Marian Carver le lâcha et adressa un regard à Roland. Il n’entendit pas la voix de la femme dans sa tête, et ce ne fut pas nécessaire. Ce qu’elle avait à lui dire était limpide, dans ses yeux : Rattrapez-le, s’il tombe, sai.

Mais l’homme que Susannah appelait Pop Mose ne tomba pas. Il porta à son front son poignet tordu par l’arthrite, puis fléchit le genou droit, reportant tout le poids de son corps sur sa jambe tremblante.

— Aïle, dernier des pistoleros, Roland Deschain venu de Gilead, fils de Steven et véritable descendant d’Arthur l’Aîné et de la lignée d’Eld. Moi, dernier membre de ce que nous appelons entre nous le Ka-Tet de la Rose, je vous salue.

Roland porta à son tour le poignet à son front, et fit plus que plier la jambe : il mit un genou en terre.

— Aïle, Pop Mose, parrain de Susannah, dinh du Ka-Tet de la Rose, je vous salue de tout mon cœur.

— Grand merci, répondit le vieil homme, puis il éclata de rire comme un petit garçon. Heureuse rencontre que la nôtre, dans la Maison de la Rose ! Ce qui devait devenir la Tombe de la Rose ! Ha ! Dites-moi le contraire ! Allez-y !

— Nenni, car ce serait un mensonge.

— Eh bien dis-le ! lança-t-il dans un grand rire qui voulait dire « va au diable ! ». Mais la joie me fait oublier mes bonnes manières, Pistolero. Cette belle et remarquable femme à mes côtés, il serait naturel pour vous de l’appeler ma petite-fille, car j’avais soixante-dix ans, l’année de sa naissance, ce qui remonte à 1969. Mais pour dire la vérité (pou’di’l’vérité fut ce que Roland entendit), parfois les bonnes choses de la vie, on s’y met tard, et avoir des enfants (d’z’enfon), ça en fait partie, si vous voulez mon avis. Ce qui est une façon bien détournée de dire que voici ma fille, Marian Odetta Carver, Présidente de la Tet Corporation depuis que je me suis retiré en 1997, à l’âge de quatre-vingt-dix-huit ans. Et je peux vous dire que ça casserait les couilles de pas mal de monde, dans les clubs huppés du coin, de savoir que cette affaire, qui vaut maintenant plus de dix milliards de dollars, est dirigée par une négresse !

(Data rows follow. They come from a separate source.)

MapMan bin: Cellular respiration > tricarboxylic acid cycle > succinate dehydrogenase complex > assembly
Species: Hordeum vulgare
Database: MapMan bin assignment (PLAZA 5.0)
Identifier: 2.3.6.2
Parent terms: is a Cellular respiration > tricarboxylic acid cycle > succinate dehydrogenase complex
Child terms with annotated genes: Cellular respiration > tricarboxylic acid cycle > succinate dehydrogenase complex > assembly > flavinylation factor (SDHAF2) (1); Cellular respiration > tricarboxylic acid cycle > succinate dehydrogenase complex > assembly > assembly factor (SDHAF4) (1)

Cellular respiration > tricarboxylic acid cycle > succinate dehydrogenase complex > assembly > flavinylation factor (SDHAF2) (1):
Horvu_MOREX_5H01G630900

Cellular respiration > tricarboxylic acid cycle > succinate dehydrogenase complex > assembly > assembly factor (SDHAF4) (1):
Horvu_MOREX_7H01G126400
One subsystem of KBase model GCF_000152265.2, a genome-scale metabolic model of Ferroplasma acidarmanus Fer1: 28 reactions and 21 genes.
The model file names no subsystems; reactions are grouped by the subsystem or pathway that their identifiers have in BiGG, VMH, KEGG or MetaCyc.

1. ATP:CMP phosphotransferase, EC 2.7.4.14, 2.7.4.25
   ATP + CMP + H+ <-> ADP + CDP  (cytosol)
   Genes: cmk [FACI_RS05760]

2. ATP:CDP phosphotransferase, EC 2.7.4.6
   ATP + CDP <-> ADP + CTP  (cytosol)
   Genes: ndk [FACI_RS08030]

3. UTP:ammonia ligase(ADP-forming), EC 6.3.4.2
   ATP + NH3 + UTP <-> ADP + Phosphate + CTP + 2 H+  (cytosol)
   Genes: pyrG [FACI_RS04100]

4. CTP aminohydrolase, EC 3.5.4.13
   H2O + CTP + H+ -> NH3 + UTP  (cytosol)
   Genes: FACI_RS07420

5. UTP:L-glutamine amido-ligase (ADP-forming), EC 6.3.4.2
   H2O + ATP + L-Glutamine + UTP -> ADP + Phosphate + L-Glutamate + CTP + 2 H+  (cytosol)
   Genes: pyrG [FACI_RS04100]

6. 2'-Deoxyuridine 5'-triphosphate:oxydized-thioredoxin 2'-oxidoreductase, EC 1.17.4.2
   CTP + trdrd -> H2O + dCTP + trdox  (cytosol)

7. ATP:dCDP phosphotransferase, EC 2.7.4.6
   ATP + dCDP <-> ADP + dCTP  (cytosol)
   Genes: ndk [FACI_RS08030]

8. dCTP aminohydrolase, EC 3.5.4.13
   H2O + H+ + dCTP -> NH3 + dUTP  (cytosol)
   Genes: FACI_RS07420

9. ATP:dUDP phosphotransferase, EC 2.7.4.6
   ATP + dUDP <-> ADP + dUTP  (cytosol)
   Genes: ndk [FACI_RS08030]

10. NADPH:oxidized-thioredoxin oxidoreductase, EC 1.6.4.5, 1.8.1.9
   NADPH + H+ + trdox <-> NADP + trdrd  (cytosol)
   Genes: FACI_RS03610 and FACI_RS03115 and FACI_RS01030

11. ATP:UDP phosphotransferase, EC 2.7.4.6
   ATP + UDP <-> ADP + UTP  (cytosol)
   Genes: ndk [FACI_RS08030]

12. ATP:dCMP phosphotransferase, EC 2.7.4.14, 2.7.4.25
   ATP + H+ + dCMP <-> ADP + dCDP  (cytosol)
   Genes: cmk [FACI_RS05760]

13. Orotidine-5'-phosphate:diphosphate phospho-alpha-D-ribosyl-transferase, EC 2.4.2.10
   PRPP + Orotate -> PPi + H+ + Orotidylic acid  (cytosol)
   Genes: pyrE [FACI_RS05230]

14. orotidine-5'-phosphate carboxy-lyase (UMP-forming), EC 4.1.1.23
   H+ + Orotidylic acid -> CO2 + UMP  (cytosol)
   Genes: pyrF [FACI_RS05235]

15. ATP:UMP phosphotransferase, EC 2.7.4.14, 2.7.4.22, 2.7.4.4
   ATP + H+ + UMP -> ADP + UDP  (cytosol)

16. dTTP:uridine 5'-phosphotransferase, EC 2.7.1.48
   H+ + UMP + dTDP -> Uridine + TTP  (cytosol)

17. ATP:dTDP phosphotransferase, EC 2.7.4.6
   ATP + dTDP <-> ADP + TTP  (cytosol)
   Genes: ndk [FACI_RS08030]

18. (S)-Dihydroorotate amidohydrolase, EC 3.5.2.3
   H2O + S-Dihydroorotate <-> H+ + N-Carbamoyl-L-aspartate  (cytosol)
   Genes: FACI_RS07005 and FACI_RS02910

19. ITP:cytidine 5'-phosphotransferase, EC 2.7.1.48
   ITP + Cytidine <-> CMP + H+ + IDP  (cytosol)
   Genes: cmk [FACI_RS05760]

20. hydrogen-carbonate:L-glutamine amido-ligase (ADP-forming, carbamate-phosphorylating), EC 6.3.5.5
   H2O + 2 ATP + L-Glutamine + H2CO3 -> 2 ADP + Phosphate + L-Glutamate + 2 H+ + Carbamoylphosphate  (cytosol)
   Genes: carB [FACI_RS01180] and carA [FACI_RS01175]

21. Carbamoyl-phosphate:L-aspartate carbamoyltransferase, EC 2.1.3.2
   L-Aspartate + Carbamoylphosphate -> Phosphate + H+ + N-Carbamoyl-L-aspartate  (cytosol)
   Genes: pyrB [FACI_RS01325] or pyrI [FACI_RS01320]

22. ATP:thymidine 5'-phosphotransferase, EC 2.7.1.21
   ATP + Thymidine <-> ADP + H+ + dTMP  (cytosol)
   Genes: FACI_RS05165

23. ATP:dTMP phosphotransferase, EC 2.7.4.12, 2.7.4.13, 2.7.4.9
   ATP + H+ + dTMP <-> ADP + dTDP  (cytosol)
   Genes: tmk [FACI_RS04940]

24. ATP:deoxyuridine 5'-phosphotransferase, EC 2.7.1.21
   ATP + Deoxyuridine <-> ADP + H+ + dUMP  (cytosol)
   Genes: FACI_RS05165

25. 2'-Deoxyuridine 5'-monophosphate phosphohydrolase, EC 3.1.3.5
   H2O + dUMP -> Phosphate + Deoxyuridine  (cytosol)
   Genes: surE [FACI_RS01105]

26. deoxyuridine:orthophosphate 2-deoxy-D-ribosyltransferase, EC 2.4.2.1, 2.4.2.23, 2.4.2.3
   Phosphate + Deoxyuridine <-> Uracil + deoxyribose-1-phosphate  (cytosol)
   Genes: FACI_RS00960 and FACI_RS08705

27. uracil hydro-lyase (adding D-ribose 5-phosphate;pseudouridine-5'-phosphate-forming), EC 3.2.-.-, 4.2.1.70
   Uracil + ribose-5-phosphate -> H2O + Pseudouridine 5'-phosphate  (cytosol)
   Genes: FACI_RS09805

28. 5,10-Methylenetetrahydrofolate:dUMP C-methyltransferase, EC 2.1.1.45
   5-10-Methylenetetrahydrofolate + dUMP -> dTMP + Dihydrofolate  (cytosol)

Genes: cmk, ndk, pyrF, pyrE, FACI_RS07005, FACI_RS02910, FACI_RS05165, FACI_RS09805, pyrG, pyrB, pyrI, FACI_RS07420, carB, carA, surE, FACI_RS00960, FACI_RS08705, tmk, FACI_RS03610, FACI_RS03115, FACI_RS01030

Subsystem: Pyrimidine metabolism
MapMan bin: Enzyme classification > EC_1 oxidoreductases > EC_1.2 oxidoreductase acting on aldehyde or oxo group of donor
Species: Cucumis sativus
Database: MapMan bin assignment (MapMan store resource 536)
Identifier: 50.1.2
Parent terms: is a Enzyme classification > EC_1 oxidoreductases

Genes assigned to this bin (4):
- csav3_4g024200
- csav3_6g022360
- csav3_4g005260
- csav3_4g028150
Roseitalea-porphyridii (paromita98/RECONSTRUCTION-OF-GENOME-SCALE-METABOLIC-MODEL): ascorbate glutathione cycle
Organism: Roseitalea porphyridii
3 reactions and 1 gene.

1. rxn02280, EC 1.11.1.11
   2 H+ + 2 Ascorbate radical => L-Ascorbate + Dehydroascorbate  (cytosol)

2. L-Ascorbate:hydrogen-peroxide oxidoreductase, EC 1.11.1.11
   H2O2 + L-Ascorbate => 2 H2O + Dehydroascorbate  (cytosol)

3. Glutathione:dehydroascorbate oxidoreductase, EC 1.8.5.1
   Oxidized glutathione + L-Ascorbate => 2 GSH + Dehydroascorbate  (cytosol)
   Genes: NZ_CP036532_1_2854505_2855479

Son accent, qui allait en s’accentuant, lui fit prononcer cette dernière phrase : que c’t’affai’, qui vaut maint’nant plus d’dix millia’d’dolla’, est di’igée pa’une néééégouesse !

— Arrête, Papa, dit la grande femme derrière lui, d’une voix douce mais qui ne souffrait aucune contradiction. Sinon tu vas faire sonner l’alarme de ce moniteur cardiaque que tu portes, et cet homme n’a pas beaucoup de temps.

— Elle me mène à la baguette ! s’écria le vieil homme d’un air indigné.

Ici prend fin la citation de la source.